BEGIN
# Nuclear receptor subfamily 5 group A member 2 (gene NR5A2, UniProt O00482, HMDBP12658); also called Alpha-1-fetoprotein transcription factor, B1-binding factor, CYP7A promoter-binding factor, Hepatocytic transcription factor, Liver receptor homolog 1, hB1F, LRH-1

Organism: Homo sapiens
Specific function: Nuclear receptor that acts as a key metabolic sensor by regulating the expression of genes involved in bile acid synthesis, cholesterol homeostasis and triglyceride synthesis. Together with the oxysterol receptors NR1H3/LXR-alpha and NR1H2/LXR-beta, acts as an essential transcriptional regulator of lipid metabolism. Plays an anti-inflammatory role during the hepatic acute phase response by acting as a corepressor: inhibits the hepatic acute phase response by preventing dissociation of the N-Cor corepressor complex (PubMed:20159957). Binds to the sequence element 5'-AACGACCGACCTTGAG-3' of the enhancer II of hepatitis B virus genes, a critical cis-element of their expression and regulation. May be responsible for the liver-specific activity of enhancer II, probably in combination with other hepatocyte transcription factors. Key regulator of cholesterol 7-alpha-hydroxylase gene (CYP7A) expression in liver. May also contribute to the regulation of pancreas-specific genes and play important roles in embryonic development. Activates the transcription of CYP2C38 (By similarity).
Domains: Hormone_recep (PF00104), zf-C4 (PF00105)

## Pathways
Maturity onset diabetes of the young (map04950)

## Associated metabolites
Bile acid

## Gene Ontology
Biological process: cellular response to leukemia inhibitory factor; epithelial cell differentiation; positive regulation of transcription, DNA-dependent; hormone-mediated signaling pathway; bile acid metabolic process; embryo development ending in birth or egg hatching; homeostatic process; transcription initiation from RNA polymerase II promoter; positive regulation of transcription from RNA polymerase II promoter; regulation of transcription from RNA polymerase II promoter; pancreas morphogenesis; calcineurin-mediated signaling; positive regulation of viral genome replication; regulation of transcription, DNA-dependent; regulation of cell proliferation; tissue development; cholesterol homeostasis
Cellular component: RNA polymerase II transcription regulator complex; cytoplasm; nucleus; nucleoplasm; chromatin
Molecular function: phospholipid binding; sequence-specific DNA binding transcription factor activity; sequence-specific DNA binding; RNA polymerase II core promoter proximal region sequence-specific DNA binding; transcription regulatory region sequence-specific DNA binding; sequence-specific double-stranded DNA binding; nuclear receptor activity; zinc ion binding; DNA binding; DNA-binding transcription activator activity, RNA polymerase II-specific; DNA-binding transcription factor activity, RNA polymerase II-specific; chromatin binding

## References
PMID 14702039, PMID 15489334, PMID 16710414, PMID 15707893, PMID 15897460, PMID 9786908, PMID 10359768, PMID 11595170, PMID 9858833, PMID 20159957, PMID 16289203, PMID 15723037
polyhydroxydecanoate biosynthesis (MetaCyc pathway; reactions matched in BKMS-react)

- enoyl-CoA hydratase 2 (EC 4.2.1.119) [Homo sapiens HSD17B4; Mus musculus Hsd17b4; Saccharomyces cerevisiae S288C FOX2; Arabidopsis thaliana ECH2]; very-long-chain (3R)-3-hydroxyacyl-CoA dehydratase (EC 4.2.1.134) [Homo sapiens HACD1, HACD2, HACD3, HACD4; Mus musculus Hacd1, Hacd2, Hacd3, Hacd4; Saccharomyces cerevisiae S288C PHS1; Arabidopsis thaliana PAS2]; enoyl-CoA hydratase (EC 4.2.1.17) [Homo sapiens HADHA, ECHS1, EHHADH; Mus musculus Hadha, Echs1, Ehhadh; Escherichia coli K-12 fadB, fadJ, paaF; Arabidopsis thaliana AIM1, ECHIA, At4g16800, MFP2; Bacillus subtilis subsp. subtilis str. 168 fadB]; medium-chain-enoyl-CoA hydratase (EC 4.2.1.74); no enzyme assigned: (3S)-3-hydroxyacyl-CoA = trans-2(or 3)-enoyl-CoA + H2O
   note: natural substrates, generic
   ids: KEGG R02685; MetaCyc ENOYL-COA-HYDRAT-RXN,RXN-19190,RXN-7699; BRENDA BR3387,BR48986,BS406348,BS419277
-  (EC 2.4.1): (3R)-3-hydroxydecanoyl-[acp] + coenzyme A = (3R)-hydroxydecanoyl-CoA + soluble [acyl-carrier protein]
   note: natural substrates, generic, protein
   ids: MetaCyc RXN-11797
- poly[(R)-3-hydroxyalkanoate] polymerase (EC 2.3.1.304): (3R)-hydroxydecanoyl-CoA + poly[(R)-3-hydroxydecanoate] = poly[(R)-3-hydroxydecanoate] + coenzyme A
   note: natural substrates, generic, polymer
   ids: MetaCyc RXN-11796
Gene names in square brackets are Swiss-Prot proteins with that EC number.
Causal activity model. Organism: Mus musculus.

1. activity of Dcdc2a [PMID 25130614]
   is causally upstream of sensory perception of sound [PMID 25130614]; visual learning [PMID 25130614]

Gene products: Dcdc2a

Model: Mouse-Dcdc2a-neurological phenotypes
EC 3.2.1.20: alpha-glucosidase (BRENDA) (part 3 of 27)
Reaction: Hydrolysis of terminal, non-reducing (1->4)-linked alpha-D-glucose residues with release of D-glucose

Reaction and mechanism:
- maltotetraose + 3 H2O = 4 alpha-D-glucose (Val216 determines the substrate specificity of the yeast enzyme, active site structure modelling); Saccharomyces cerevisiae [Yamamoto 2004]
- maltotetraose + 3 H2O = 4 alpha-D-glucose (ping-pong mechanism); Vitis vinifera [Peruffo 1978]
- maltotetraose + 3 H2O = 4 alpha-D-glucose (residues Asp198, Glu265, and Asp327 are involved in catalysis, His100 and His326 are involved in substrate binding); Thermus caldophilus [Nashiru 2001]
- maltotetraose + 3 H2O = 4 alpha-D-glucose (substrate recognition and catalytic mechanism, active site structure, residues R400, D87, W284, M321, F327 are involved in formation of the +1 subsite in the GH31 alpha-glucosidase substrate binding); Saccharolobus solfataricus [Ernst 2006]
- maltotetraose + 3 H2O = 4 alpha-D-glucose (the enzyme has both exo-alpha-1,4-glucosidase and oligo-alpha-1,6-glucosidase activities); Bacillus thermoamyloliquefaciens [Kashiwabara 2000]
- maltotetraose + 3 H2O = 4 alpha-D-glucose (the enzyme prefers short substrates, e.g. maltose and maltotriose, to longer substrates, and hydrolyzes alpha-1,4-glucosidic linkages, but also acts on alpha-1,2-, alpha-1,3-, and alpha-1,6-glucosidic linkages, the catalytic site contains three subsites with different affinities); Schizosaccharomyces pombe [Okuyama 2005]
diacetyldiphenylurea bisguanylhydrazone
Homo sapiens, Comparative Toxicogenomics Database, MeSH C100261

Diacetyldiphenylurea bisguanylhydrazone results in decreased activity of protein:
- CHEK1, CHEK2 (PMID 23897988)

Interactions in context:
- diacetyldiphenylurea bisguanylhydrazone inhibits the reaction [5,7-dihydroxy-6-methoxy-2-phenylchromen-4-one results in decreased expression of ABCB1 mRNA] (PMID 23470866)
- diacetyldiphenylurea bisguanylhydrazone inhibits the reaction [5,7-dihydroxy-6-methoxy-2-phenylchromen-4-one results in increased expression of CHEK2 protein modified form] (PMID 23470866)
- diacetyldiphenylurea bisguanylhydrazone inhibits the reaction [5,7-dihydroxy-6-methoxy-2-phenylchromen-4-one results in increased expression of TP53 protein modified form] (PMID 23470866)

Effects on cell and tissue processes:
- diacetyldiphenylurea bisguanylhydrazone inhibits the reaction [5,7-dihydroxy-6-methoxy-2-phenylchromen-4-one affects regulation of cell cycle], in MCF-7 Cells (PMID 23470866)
END
Requirement ->
Restate word for word the entries above from the line with "EC 3.2.1.20: alpha-glucosidase" through the line with "- maltotetraose + 3 H2O = 4 alpha-D-glucose (substrate", inclusive, leaving out everything else.

Answer below ->
EC 3.2.1.20: alpha-glucosidase (BRENDA) (part 3 of 27)
Reaction: Hydrolysis of terminal, non-reducing (1->4)-linked alpha-D-glucose residues with release of D-glucose

Reaction and mechanism:
- maltotetraose + 3 H2O = 4 alpha-D-glucose (Val216 determines the substrate specificity of the yeast enzyme, active site structure modelling); Saccharomyces cerevisiae [Yamamoto 2004]
- maltotetraose + 3 H2O = 4 alpha-D-glucose (ping-pong mechanism); Vitis vinifera [Peruffo 1978]
- maltotetraose + 3 H2O = 4 alpha-D-glucose (residues Asp198, Glu265, and Asp327 are involved in catalysis, His100 and His326 are involved in substrate binding); Thermus caldophilus [Nashiru 2001]
- maltotetraose + 3 H2O = 4 alpha-D-glucose (substrate recognition and catalytic mechanism, active site structure, residues R400, D87, W284, M321, F327 are involved in formation of the +1 subsite in the GH31 alpha-glucosidase substrate binding); Saccharolobus solfataricus [Ernst 2006]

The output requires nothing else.